Is your business looking for an extra layer of security – here’s why a VPN may be the answer – TechRadar

VPNs have plenty of applications for home PC users, including bypassing geo-restrictions for streamed video content, safety while using a public Wi-Fi, and buying tickets for airline travel at a cheaper price (yes, really!).

A VPN, or virtual private network, can make these activities possible, as rather than connecting directly to the internet, a user connects to a server via an encrypted tunnel, and then in turn to the internet.

However, the benefits of a VPN go beyond home users, and can benefit businesses as well. And in this article we'll explain why business VPN use is on the up.

There are plenty of businesses that apply VPN technology for its remote workers. Remote workers often need to connect to company resources, such as documents or software on a company server - hence why remote access VPNs are useful.

Rather than having these accessed directly through the internet, it is considered more secure to make the connection through the encrypted tunnel of the VPN. This allows corporate assets to be accessed securely, and any business data that is transferred - either for an upload or a download - to be encrypted, and not out in the open for an ISP to analyze, or pirates to be trolling for.

This is even more important when the employee is doing their computing over a wireless connection. A wired connection is inherently more secure than a wireless one that introduces another point of potential insecurity. At least over a home connection through a router, the Wi-Fi can be setup with a password, and a security VPN protocol.
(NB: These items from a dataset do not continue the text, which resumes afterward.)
SRR9205974.asm1 (Gibbons-Lab/2021_microbiome_course_data): Fatty Acid Metabolism
Organism: an organism or community that the file does not name
38 reactions and 14 genes.
The model file names no subsystems; reactions are grouped by the subsystem or pathway that their identifiers have in BiGG, VMH, KEGG or MetaCyc.

1. 3 hydroxyacyl CoA dehydratase  3 hydroxy  4Z  decenyl CoA (ECOAH38)
   3 Hydroxy 4Z decenoyl CoA ⇌ 2 trans 4 cis decadienoyl CoA + H2O  (cytosol)
   Genes: k141_1478_40

2. Linoleoyl-CoA hydrolase (18:2(9Z,12Z)) (FACOAE1829Z12Z), EC 3.1.2.2
   H2O + Linoleic coenzyme A → CoA + H+ + Linoleic acid (all cis C18:2) n-6  (cytosol)

3. Fatty acid  CoA ligase  tetradecenoate (FACOAL141), EC 6.2.1.3
   ATP + CoA + Tetradecenoate (n-C14:1) → AMP + Diphosphate + Tetradecenoyl-CoA (n-C14:1CoA)  (cytosol)
   Genes: k141_1555_170 or k141_1977_350 or k141_1982_176 or k141_230_6 or k141_83_255 or k141_83_333

4. Fatty acid  CoA ligase  hexanoate (FACOAL60i)
   ATP + CoA + Hexanoate (n-C6:0) → AMP + Hexanoyl-CoA (n-C6:0CoA) + Diphosphate  (cytosol)
   Genes: k141_83_333

5. Fatty acid  CoA ligase  heptanoate transport via vectoral Co A coupling (FACOAL70t2pp)
   ATP [cytosol] + CoA [cytosol] + H+ [periplasm] + Heptanoate [periplasm] → AMP [cytosol] + H+ [cytosol] + Heptanoyl-COA [cytosol] + Diphosphate [cytosol]
   Genes: k141_1982_407 or k141_83_333

6. Acyl CoA dehydrogenase  heptanoyl CoA (ACOAD10f)
   FAD + Heptanoyl-COA + 2 H+ ⇌ FADH2 + Hep 2 enoyl CoA  (cytosol)

7. Fatty acid CoA thioesterase  heptanoate (FACOAE70)
   H2O + Heptanoyl-COA → CoA + H+ + Heptanoate  (cytosol)

8. Acyl-CoA synthetase (7:0) (FACOAL_70_c)
   ATP + CoA + Heptanoate → AMP + Heptanoyl-COA + Diphosphate  (cytosol)
   Genes: k141_1982_176 or k141_83_333

9. Fatty acid  CoA ligase  Phenyl decanoate transport via vectoral Co A coupling (FACOALP100t2pp)
   ATP [cytosol] + CoA [cytosol] + H+ [periplasm] + 10 Phenyldecanoic acid [periplasm] → AMP [cytosol] + H+ [cytosol] + Phenyl Decanoyl CoA Phe C100CoA [cytosol] + Diphosphate [cytosol]
   Genes: k141_1982_407 or k141_83_333

10. Acyl CoA dehydrogenase  Phenyldecanoyl CoA (ACOAD12f)
   FAD + Phenyl Decanoyl CoA Phe C100CoA + 2 H+ ⇌ FADH2 + Phenyl deca 2 enoyl CoA  (cytosol)
   Genes: k141_1865_24

11. Fatty acid  CoA ligase  Phenyl pentanoate transport via vectoral Co A coupling (FACOALP50t2pp)
   ATP [cytosol] + CoA [cytosol] + H+ [periplasm] + 5 phenylvaleric acid [periplasm] → AMP [cytosol] + H+ [cytosol] + Diphosphate [cytosol] + Phenyl Pentanoyl CoA Phe C50CoA [cytosol]
   Genes: k141_1982_407 or k141_83_333

12. Acyl CoA dehydrogenase  Phenylpentanoyl CoA (ACOAD17f)
   FAD + Phenyl Pentanoyl CoA Phe C50CoA + 2 H+ ⇌ FADH2 + Phenyl pent 2 enoyl CoA  (cytosol)
   Genes: k141_1865_24

13. Fatty acid  CoA ligase  Phenyl hexanoate transport via vectoral Co A coupling (FACOALP60t2pp)
   ATP [cytosol] + CoA [cytosol] + H+ [periplasm] + 6 Phenylhexanoic acid [periplasm] → AMP [cytosol] + H+ [cytosol] + Phenyl Hexanoyl CoA Phe C160CoA [cytosol] + Diphosphate [cytosol]
   Genes: k141_1982_407 or k141_83_333

14. Acyl CoA dehydrogenase  Phenylhexanoyl CoA (ACOAD16f)
   FAD + Phenyl Hexanoyl CoA Phe C160CoA + 2 H+ ⇌ FADH2 + Phenyl hexa 2 enoyl CoA  (cytosol)
   Genes: k141_1865_24

15. Fatty acid  CoA ligase  Phenyl heptanoate transport via vectoral Co A coupling (FACOALP70t2pp)
   ATP [cytosol] + CoA [cytosol] + H+ [periplasm] + 7 Phenylheptanoic acid [periplasm] → AMP [cytosol] + H+ [cytosol] + Phenyl Heptanoyl CoA Phe C70CoA [cytosol] + Diphosphate [cytosol]
   Genes: k141_1982_407 or k141_83_333

16. Acyl CoA dehydrogenase  Phenylheptanoyl CoA (ACOAD15f)
   FAD + Phenyl Heptanoyl CoA Phe C70CoA + 2 H+ ⇌ FADH2 + Phenyl hepta 2 enoyl CoA  (cytosol)
   Genes: k141_1865_24

17. Fatty acid  CoA ligase  Phenyl octanoate transport via vectoral Co A coupling (FACOALP80t2pp)
   ATP [cytosol] + CoA [cytosol] + H+ [periplasm] + 8 Phenyloctanoic acid [periplasm] → AMP [cytosol] + H+ [cytosol] + Phenyl Octanoyl CoA Phe C80CoA [cytosol] + Diphosphate [cytosol]
   Genes: k141_1982_407 or k141_83_333

18. Acyl CoA dehydrogenase  Phenyloctanoyl CoA (ACOAD14f)
   FAD + Phenyl Octanoyl CoA Phe C80CoA + 2 H+ ⇌ FADH2 + Phenyl octa 2 enoyl CoA  (cytosol)
   Genes: k141_1865_24

19. Fatty acid  CoA ligase  Phenyl nonanoate transport via vectoral Co A coupling (FACOALP90t2pp)
   ATP [cytosol] + CoA [cytosol] + H+ [periplasm] + 9 Phenylnonanoic acid [periplasm] → AMP [cytosol] + H+ [cytosol] + Phenyl nonanoyl CoA Phe C90CoA [cytosol] + Diphosphate [cytosol]
   Genes: k141_1982_407 or k141_83_333

20. Acyl CoA dehydrogenase  Phenylnonanoyl CoA (ACOAD13f)
   FAD + Phenyl nonanoyl CoA Phe C90CoA + 2 H+ ⇌ FADH2 + Phenyl nona 2 enoyl CoA  (cytosol)
   Genes: k141_1865_24

21. 3 hydroxyacyl CoA dehydrogenase  3 oxo  4Z  decenyl CoA (HACD33i)
   3 Hydroxy 4Z decenoyl CoA + NAD+ → 3 oxo 4Z decenoyl CoA + H+ + NADH  (cytosol)

22. Palmitoyl Coenzyme A Hydrolase (HMR_0260)
   H2O + Vaccenyl coenzyme A → CoA + H+ + Vaccenic acid  (cytosol)

23. Malonyl-CoA Decarboxylase cytoplasmic (MCD), EC 4.1.1.9
   H+ + Malonyl CoA → Acetyl-CoA + CO2  (cytosol)
   Genes: k141_1943_43 and k141_699_2 and k141_699_4

24. Fatty acid synthase  n C80   lumped reaction (FAS80_L), EC 2.3.1.85
   Acetyl-CoA + 8 H+ + 3 Malonyl CoA + 6 NADPH → 3 CO2 + 4 CoA + 2 H2O + 6 NADP+ + Octanoate (n-C8:0)  (cytosol)
   Genes: k141_1982_433

25. Fatty acid synthase  n C100 (FAS100), EC 2.3.1.85
   3 H+ + Malonyl CoA + 2 NADPH + Octanoate (n-C8:0) → CO2 + CoA + Decanoate (n-C10:0) + H2O + 2 NADP+  (cytosol)
   Genes: k141_1982_433

26. Fatty acid synthase  n C120 (FAS120), EC 2.3.1.85
   Decanoate (n-C10:0) + 3 H+ + Malonyl CoA + 2 NADPH → CO2 + CoA + Dodecanoate (n-C12:0) + H2O + 2 NADP+  (cytosol)
   Genes: k141_1982_433

27. Fatty acid synthase  n C140 (FAS140), EC 2.3.1.85
   Dodecanoate (n-C12:0) + 3 H+ + Malonyl CoA + 2 NADPH → CO2 + CoA + H2O + 2 NADP+ + Tetradecanoate (n-C14:0)  (cytosol)
   Genes: k141_1250_329 or k141_1982_433

28. Fatty acid synthase  n C160 (FAS160), EC 2.3.1.85
   3 H+ + Malonyl CoA + 2 NADPH + Tetradecanoate (n-C14:0) → CO2 + CoA + H2O + Hexadecanoate (n-C16:0) + 2 NADP+  (cytosol)
   Genes: k141_1982_433

29. Fatty acid synthase  n C180 (FAS180), EC 2.3.1.85
   3 H+ + Hexadecanoate (n-C16:0) + Malonyl CoA + 2 NADPH → CO2 + CoA + H2O + 2 NADP+ + Octadecanoate (n-C18:0)  (cytosol)
   Genes: k141_1982_433

30. Fatty acid oxidation (octadecanoate) (FAO3)
   ATP + 9 CoA + 8 FAD + 8 H2O + 8 NAD+ + Octadecanoate (n-C18:0) → 9 Acetyl-CoA + AMP + 8 FADH2 + 8 H+ + 8 NADH + Diphosphate  (cytosol)

31. Fatty acid synthase  n C181 (FAS181)
   4 H+ + Hexadecanoate (n-C16:0) + Malonyl CoA + 3 NADPH + O2 → CO2 + CoA + 3 H2O + 3 NADP+ + Octadecenoate (n-C18:1)  (cytosol)
   Genes: k141_1982_433

32. Fatty acid synthase  n C161 (FAS161)
   4 H+ + Malonyl CoA + 3 NADPH + O2 + Tetradecanoate (n-C14:0) → CO2 + CoA + 3 H2O + Hexadecenoate (n-C16:1) + 3 NADP+  (cytosol)
   Genes: k141_1982_433

33. Long-Chain-Fatty-Acid Coenzyme A Ligase (HMR_0188)
   ATP + CoA + Dodecanoate (n-C12:0) → AMP + Dodecanoyl-CoA (n-C12:0CoA) + Diphosphate  (cytosol)
   Genes: k141_1555_170 or k141_1982_176 or k141_230_6 or k141_83_255 or k141_83_333

34. PLIPA1E160, EC 3.1.1.32
   H2O + Phosphatidylethanolamine (dihexadecanoyl, n-C16:0) → 2-Acyl-sn-glycero-3-phosphoethanolamine (n-C16:0) + H+ + Hexadecanoate (n-C16:0)  (cytosol)

35. Fatty acid CoA thioesterase  pentanoate (FACOAE50)
   H2O + Pentanoyl-CoA → CoA + H+ + Pentanoate  (cytosol)

36. Fatty acid  CoA ligase  pentanoate (FACOAL50i)
   ATP + CoA + Pentanoate → AMP + Diphosphate + Pentanoyl-CoA  (cytosol)
   Genes: k141_83_333

37. Fatty acid CoA thioesterase  nonanoate (FACOAE90)
   H2O + Nonanoyl CoA → CoA + H+ + Nonanoate  (cytosol)

38. Fatty acid  CoA ligase  nonanoic acid (FACOAL90i)
   ATP + CoA + Nonanoate → AMP + Nonanoyl CoA + Diphosphate  (cytosol)
   Genes: k141_83_333

Genes: k141_1865_24, k141_1478_40, k141_1555_170, k141_1977_350, k141_1982_176, k141_230_6, k141_83_255, k141_83_333, k141_1982_407, k141_1982_433, k141_1250_329, k141_1943_43, k141_699_2, k141_699_4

Most users use the WPA2 protocol, and while this was felt to be secure, in fact vulnerabilities have been identified for some years now, and the next generation replacement, WPA3 has not seen widespread deployment to date.

Many employees functioning remotely find it useful to leave their homes and lots work from their local coffee shop, park or public library. The potential for getting hacked is even more likely when over a public Wi-Fi connection. This is because many do not have any password protection, so data can be grabbed over the air. Even those public Wi-Fi connections that have a password, have all the users that day sharing the same password, make them quite simple to hack.

The solution to this gaping vulnerability is to have the remote employees connect to the corporate server via their VPN. This way, if the Wi-Fi connection gets hacked, any corporate data is not out in the open and rather is protected through the encryption of the VPN tunnel.

Another security worry is the tracking of employees. This is because anyone can be tracked through their IP address, raising concerns of corporate espionage from competing businesses.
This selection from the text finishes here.